OTTAWA’S CINEMA FOR INTERNATIONAL AND INDEPENDENT MOVIES

Hector And The Search For Happiness

The best part of life is living it.

Note: In case you're confused, this film does not appear in the printed ByTowne Guide. It replaces our originally scheduled shows of "The Disappearance Of Eleanor Rigby", which was cancelled by the distributor after the printed Guide went to press.


PLOT: Hector (Simon Pegg), an unhappy psychiatrist, leaves his adoring girlfriend (Rosamund Pike) behind on a globe-trotting adventure to discover the secret of happiness.

Poster art for Hector And The Search For HappinessREVIEW:
Hector And The Search For Happiness is the second film in a year to feature a bored, middle-aged man yearn to escape his humdrum existence and travel the globe in search of adventure and fulfilment.

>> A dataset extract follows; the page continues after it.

Paper: PMC9886283 (part 180 of 238)
Gene lists read by software from the paper's tables and supplementary files (Rummagene). Names were converted to human gene symbols, whatever the organism studied; row order is not kept.

Column: Table1.XLSX-target_module_dn_symbol-Unnamed_137
Caption: Click here for additional data file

But, where the other one, Ben Stiller's The Secret Life Of Walter Mitty was an uneven mix of fantasy and travelogue, this is more of an adventure film, with Hector's search taking him into far more dangerous territory than Mitty ever would have dared venture.

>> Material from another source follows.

Column: 13048_2022_969_MOESM2_ESM.xls-mRNA-test-diff-Group
Caption: normalized and the box diagram before and after standardization was shown in Supplementary Figure **1**  Additional file 2
Genes (1008): OR2L13 MPIG6B GAGE8 LUZP4 IFNL2 PSORS1C2 ZIC2 SCGB1A1 AOX1 SLC25A48 S1PR5 UBE2NL PLA2G1B GTF2A1L STMN2 FCER2 FZD9 AQP12B GFAP OPRPN AADACL3 VENTX CLRN3 BAGE REG3G IRX1 SH3GL2 SEL1L2 PGC KLHL30 LCE3E RPTN FOXA1 SAA2 AURKC WNT3A SPNS3 IGFL1 ZFP57 SV2C SLC17A7 TBX20 LAMA2 SMPX DLX6 TMPRSS15 CLDN8 NPPB TSPAN8 TUBA4B MICU3 LMO1 ERICH3 LILRB5 ASIC2 ADAMDEC1 CAMK4 TIGD3 PABPC3 EML6 SPAG6 DLX1 TM4SF5 RHOXF1 COX8C MYOCD MAGEA9B OC90 SYT4 ANXA10 SFTPB KERA PDE3A TPTE CCL3L1 OMP TH AMELX DNAI2 WFDC12 GABRB3 FOXD2 C5orf46 MBD3L1 HTR1E CRYGB NOS2 FCRL2 FTHL17 CTLA4 MATK PRSS3 POPDC1 POU2AF2 ANXA8L1 FOXG1 SLC6A4 SIM2 CDH12 ELOVL2 SORCS1 AQP7 DEFB4A SLC13A5 MAGEB1 ASCL3 PAGE2B CCL3L3 GABRG3 SLITRK6 FGFBP1 KLHL34 DUOXA1 IRS4 CFAP47 TMEFF2 CHRD TGM7 ROS1 FBN2 AADAC DNAJC22 RNF175 CYSLTR1 HABP2 CCK LGALS7B DPYSL4 TEKT3 HSPB3 HOXA11 NAT2 SOHLH1 TRIML1 SCGB1C1 TMEM72 SLC8A3 GBX2 POPDC3 NRAP NCAM2 CNTNAP4 VNN1 CNTNAP5 CACNG5 GRAMD1B UGT2B11 ALPI LIPG ADCYAP1R1 INSL6 SCN9A CALHM4 BPIFB2 GNAO1 DUOXA2 HOXB9 GAGE2D CACNA1C PLPPR3 LAMA1 TG CR1L CADM2 TNMD KCNE1 DEFA5 NKAIN2 WNK4 PCSK6 CFAP141 SLC19A3 PAQR9 TAS2R3 SIGLEC11 MT4 CASS4 SIX3 CLSTN2 SHISA6 RASGRP2 CDH8 SIDT1 UGT2B17 SCGB1D4 H4C6 TFAP2B BPIFB3 P2RY1 CAMK1G LIPF ITGA8 FIBCD1 GALR2 XPNPEP2 KCNB1 SLC10A1 SGCD SMR3B PLPPR1 IL12RB2 MAGEA11 PCDHB4 PCDHB7 GRIA4 OR7G3 KRT38 SLCO4C1 AQP8 FRMD1 LRP2 PCDHB8 B4GALNT1 SATB2 OR2C3 CCDC177 KRTAP13-2 CD3G FAIM2 AMPD1 ANKRD34B NCR3LG1 IRX6 CCDC68 EFCC1 KRT81 DHRS9 ISLR2 LBP NDNF CXCL11 BPIFA2 EFR3B SLC1A6 IL21R KCNK3 QRFPR TRAPPC3L PCDHB16 PLIN1 ITGB3 DMRT1 ERMN NTN3 NR5A2 EXD1 MYOG LMNTD1 PREX2 ITIH2 TCEAL2 IL7R OPCML WIPF3 NLRP4 NKX6-1 PSG4 GATA4 CDC20B USH1C SMTNL1 PAH DLGAP2 GLYATL1 PRND CFTR ARHGEF38 ATRNL1 PNPLA5 PTCHD4 HAPLN1 PITX1 VWA5B2 EN2 PAX5 NPY H1-5 MAGEE2 LAX1 LCE3D OPN4 C14orf180 GAP43 WFDC11 PDCD1LG2 CALY GFRA1 COL4A4 FOXL2 CYP4A11 AQP4 PCDHB15 SLC35F1 CALCB OR1N1 NPY5R MYBPHL CADPS SERTAD4 CRYGD RSPH9 LGALS7 TBXT IRX5 MUC6 POU2AF1 GCSAML KRT6B FLG AQP12A SBSN SLC39A2 SLC5A12 AKR1C8 KCNJ16 ADTRP P2RX3 SSUH2 SPMIP8 SHISA3 NBPF15 KCNJ10 PRSS33 SPOCK3 SLC1A2 MCTP2 DEFB123 BCAS1 NOG CPEB1 BPI ST8SIA6 SLAMF7 OXTR RBP2 CD79B DMRTA2 NPPC H2AC21 CCDC160 CDHR1 LPL GPR15 PLP1 OBP2B CYP4Z1 DNAH12 PPP2R2C SNTN VSIG2 NSG2 SV2B NPTX1 SYT9 PPP1R14D FAM133A SRL IL33R CLEC2A CYP1A2 HCRTR2 CGB5 ZIM2 NEXMIF PLA2G2A NELL1 ARL14 FGF17 PRPH TREML2 TAS2R1 GDF3 IRF4 CST5 TRIM15 GNAT3 GDF5 KCNA3 COL2A1 OSBPL6 DMC1 DUOX1 EPHA7 FUT6 TNFRSF13B C4BPA SCN3B NRG3 IZUMO2 RFX4 OTC PAK3 SIGLEC15 PRKAG3 ALG11 RNF186 RUNDC3B AXDND1 GCK ITLN1 P2RX1 CNGA4 GAGE10 SLC7A11 BRINP3 TCEAL6 SLAMF6 CLEC18C CFAP107 PDZK1 NKX6-3 ADAM23 SPRR2G POU3F4 SEZ6L FAM216B VSX2 UGT2A3 DPF1 FGF16 FCRLA GSTA3 FOXD3 SLC25A41 PPP1R42 HMX3 MYL7 RXFP4 SLC52A1 DEFB135 MAGEA4 SLFN12L TMEM132D MGAT5B SSX1 TRIM61 ZNF385B FMO3 PASD1 CRIPTO TUBAL3 SSX5 PROK1 CXCL13 STAP1 MYOC SPANXN5 FGF7 SCGB1D1 CRYBB2 GJA8 OTX1 OR56A3 PRODH2 NEUROG3 PAGE1 ARHGEF26 HDC SUN3 TRABD2A C2CD4C SOX2 IL13RA2 TNNT2 TMEM232 PCLO LIPC DIO2 ENPP3 CCL13 HELT PAGE2 SOBP MNX1 ZBP1 IHH ALDH1L2 CPNE5 H2AC12 TCF15 FFAR3 TCL1A SLC16A11 KCNQ4 CECR2 CRCT1 SPATA16 SCGB3A2 TMEM179 C1orf94 CCL19 CCDC190 FLT1 PON1 CD38 MYOZ2 IGDCC3 HOXB13 IVL HHIPL2 PAX6 RELN DNAAF6 VSTM2L NIPAL1 GCNA FCRL5 ADIPOQ AIM2 CNTN6 GUCA1A SHD CHIA CCDC17 COL26A1 GPR17 BCO1 ATP2B3 HOXA4 SAA4 NAA11 MTTP H3C7 BARHL2 ARID3C RAET1L SHH OR3A2 ODAM NCKAP5 SPANXC SLC16A12 RBM20 CDHR4 HAL FAXC PTGFR MLIP DPEP1 POU3F2 NEFM CD79A SLC8A2 AKR1B15 CYP27B1 GNG8 FMN2 CHRDL2 GIP SULT1E1 GRIN2C AFAP1L1 VSTM4 PRLH AMER3 CDH4 NKX6-2 KCNN3 CFAP77 DEFB126 DAZL FOXA3 PAPPA2 NTRK3 LRRC18 ZP2 TMEM151A SPDYC ENTREP2 HOXA9 CD274 GRM4 KRTDAP HBE1 DPP10 CMKLR1 PCBP3 SLC6A3 JCHAIN KRT31 KCNH5 HCN4 ZFP42 CD70 HRG FOXL2NB CCDC60 FAM184A CNTN2 FGFBP2 PFN3 TAGLN3 OXT CELA3A C1QL4 AWAT1 IGFL3 PITX2 SERPINA11 PLA2G2D GPR20 NKX2-8 PPARGC1A ZMAT4 CD209 DRD1 SLC27A6 STAR PTH2 CCL22 SLC4A8 KCNA6 FGF8 TEX12 TFF1 APBA1 LMX1A GDPD2 EDAR HOATZ COX7B2 NPHS1 PRRT4 SLC14A1 GDF6 CTSG BATF2 DQX1 CHST9 ABCC9 OPTC SOST DPP6 SLC12A1 CCR7 GABBR2 NAALAD2 BRDT MEOX2 DPYSL5 KRT12 RLN3 PRLR NLGN1 TTC29 ZIC1 LY9 CTXN3 FOXB2 CCL18 FAM163A NRG1 OR3A1 MAGEA6 H4C13 C1QTNF2 MMP10 GBP5 DCD PLA1A MAGEB2 CHST8 HMX2 AGR2 KRABD2 ADAMTS5 CIMIP1 HSD11B1 CALML5 MAGEC2 HOXD11 OR2T8 THSD7B CCDC198 TNFSF15 SOX8 RNF128 COLEC11 MAGEA12 LRP1B SLC5A1 LGI1 CALML3 OR2C1 COL9A3 PRMT8 CAPN13 MUC5B MAB21L1 PYDC1 FLT3 CA10 C10orf120 DKK1 PENK PLD5 FABP9 KRTAP3-3 CADPS2 KNDC1 ONECUT2 PCK1 GJA3 CHIT1 PCSK1 SP140 PADI3 GPX5 AREG PYY NXPH2 HHLA2 DPP4 FBLN7 OR12D3 SCRG1 MYH4 FGF3 KANK4 TOX3 SERPINB3 GLI1 PTCHD1 AMHR2 APOC4 TMEM132B MYO3A PGA5 FEZF2 USP6 FILIP1 GAS2L2 SOCS2 KNCN ZNF114 FOXD4 TEK DEFB118 IGSF5 CDX1 DLX2 SACK1C SPRR2F SERPINB7 S100A7A CACNA2D2 C14orf39 HEPACAM ACTC1 ADORA2A PNLDC1 ASPA OR5V1 HAND1 SRD5A2 H2BC26 APOBEC4 SLC14A2 COL17A1 DCLK1 SLC38A4 BTNL8 KRT13 MMP26 TMEM31 LRRC2 H3C11 UCMA RGS7BP SYNDIG1L AQP6 TNFSF18 MASP1 VSTM1 ZSWIM5 PPY DRC5 EDA RS1 CST11 PCDHB5 NTSR1 C16orf89 TMEM207 CCIN CHRNA1 ZFR2 TMEM272 LENEP RIPPLY1 MS4A1 TGM3 CHRNA4 REG4 VRTN SHCBP1L HMCN1 SHROOM2 PPM1L SLC51B GFI1 SYT2 BRSK2 DLGAP1 TSSK2 SLC32A1 APCS LTK EPS8L3 HEPACAM2 GAD1 PNMA5 SLC22A2 ICAM5 TLCD3B NGB GALNT8 CT45A5 USP51 CD80 GRIK2 GAL CLDN2 ORM2 TCF21 CATSPERD KRT86 VSTM2A SPTB MCHR1 RIPOR2 TMPRSS9 LCE2A DGKK ANGPTL5 CFAP299 RAB9B FEZF1 ACER2 SLC16A8 SORCS3 SLC4A4 PLCH1 SLAMF1 CATSPERB PTHLH PLCXD3 B3GALT2 HBM SPTSSB GNA14 ZSCAN10 NUGGC MYEOV TCF23 OLFM4 HBZ TINAG CST9 EPHX3 SLC38A3 SGCZ TMEM252 PTF1A GLT1D1 CTAG2 DPPA4 GYPA CCN5 MAB21L2 DPF3 CRISP2 CHP2 DHRS2 GSG1L CDH22 GALP SLC38A8 ICOS BIRC7 SPATA4 CNTN1 FYB2 DPEP3 MC4R RIIAD1 TKTL1 TIGIT MLNR CLEC18A KRT14 TEKT5 C1orf87 CR2 LHX8 LHX2 KLHDC7A CDHR2 PROKR2 TEKT4 POU3F3 ALOX12B HOXA2 TDRD9 TTYH1 TMEM35A MBD3L2 RAB27B LMX1B ESR2 VPREB1 PAX9 DCX TNFSF11 IL24 NPR3 GPR158 PCDHB3 KIAA1549L MUC2 INSL4 HMGCS2 MEIOB ADAMTSL3 TGM5 ENPP6 BFSP1 SCGB2A2 CD40LG OR2B6 AQP2 SLC22A3 RTL9 KRTAP3-1 SRARP MME PCDHB11 ADRA1B GPR141 SYNM GALNT16 OLFM3 CRHR1 SLC25A47 TRHDE SLC35F3 DMRT3 LTA ZIC4 CDH20 DEFB125 DKK4 HOXA13 LHFPL3 TIFAB NKX2-5 CCR2 CASQ1 TCN1 TRIM55 CNKSR2 KCNJ1 MAGEA3 SLC30A3 GDA OTOP1 FER1L6 GPD1 WDR49 TRIM48 GALNT9 MMP3 AKAP14 GSTA5 JAKMIP2 FRMPD1 SCUBE3 GJD4 B3GALT5 KRT34 ACE2 MYL4 GPHA2 BRINP2 TACR1 PPP1R1A LGALS4 MMP1 RIPPLY3 SPIN2A TNFRSF17 UCN2 ANKRD33 ARX NWD1 FAM9C NTN5 ROBO2 KLHDC7B ALDH1L1 GLIS3 FHOD3 PTPRB CCL7 LBX1 DPPA5 SERPINB4 PRKCG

At one point, a character refers to Hector as “the Indiana Jones of happiness” and that's totally the vibe director Peter Chelsom is going for. With Hector's rationale being that you can't know happiness without having experienced fear and sadness, his travels take him to rough places, including a surprisingly sordid romantic detour in China, and a violent episode in Africa, where he runs afoul of a drug lord (Jean Reno) and militia leaders. 

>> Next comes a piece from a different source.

Paper: PMC12983077
Source: Rummagene, which extracts columns of genes from supplementary tables. Genes are given as human symbols even where the study used another organism, and not in the table's order.

Column: v1.xml-Table_1-Protein
Genes (10): SS18, HNRNPU, BRD4, ILF3, CLOCK, JMJD6, SS18L1, TIAL1, CNOT2, CLINT1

Simon Pegg gives an extremely winning performance as Hector. He comes off as a warm, affable guy, and he's a pleasant person to follow around on his adventures. It's believable that a lot of people he'd meet along the way, including Stellan Skarsgard as a cynical businessman in China, and Toni Collette as an ex-flame he meets up with in L.A, would be willing to indulge him in his quest.

It's only really in this LA-based episode where Hector starts to falter, with a plot device involving a psychiatrist played by Christopher Plummer, and his machine that analyzes emotion seeming a little too convenient a way to wrap things up. At the same time, Pegg makes it work, and while the last chunk of the movie isn't as well thought-out as the rest, it's still an entertaining, utterly pleasant ride.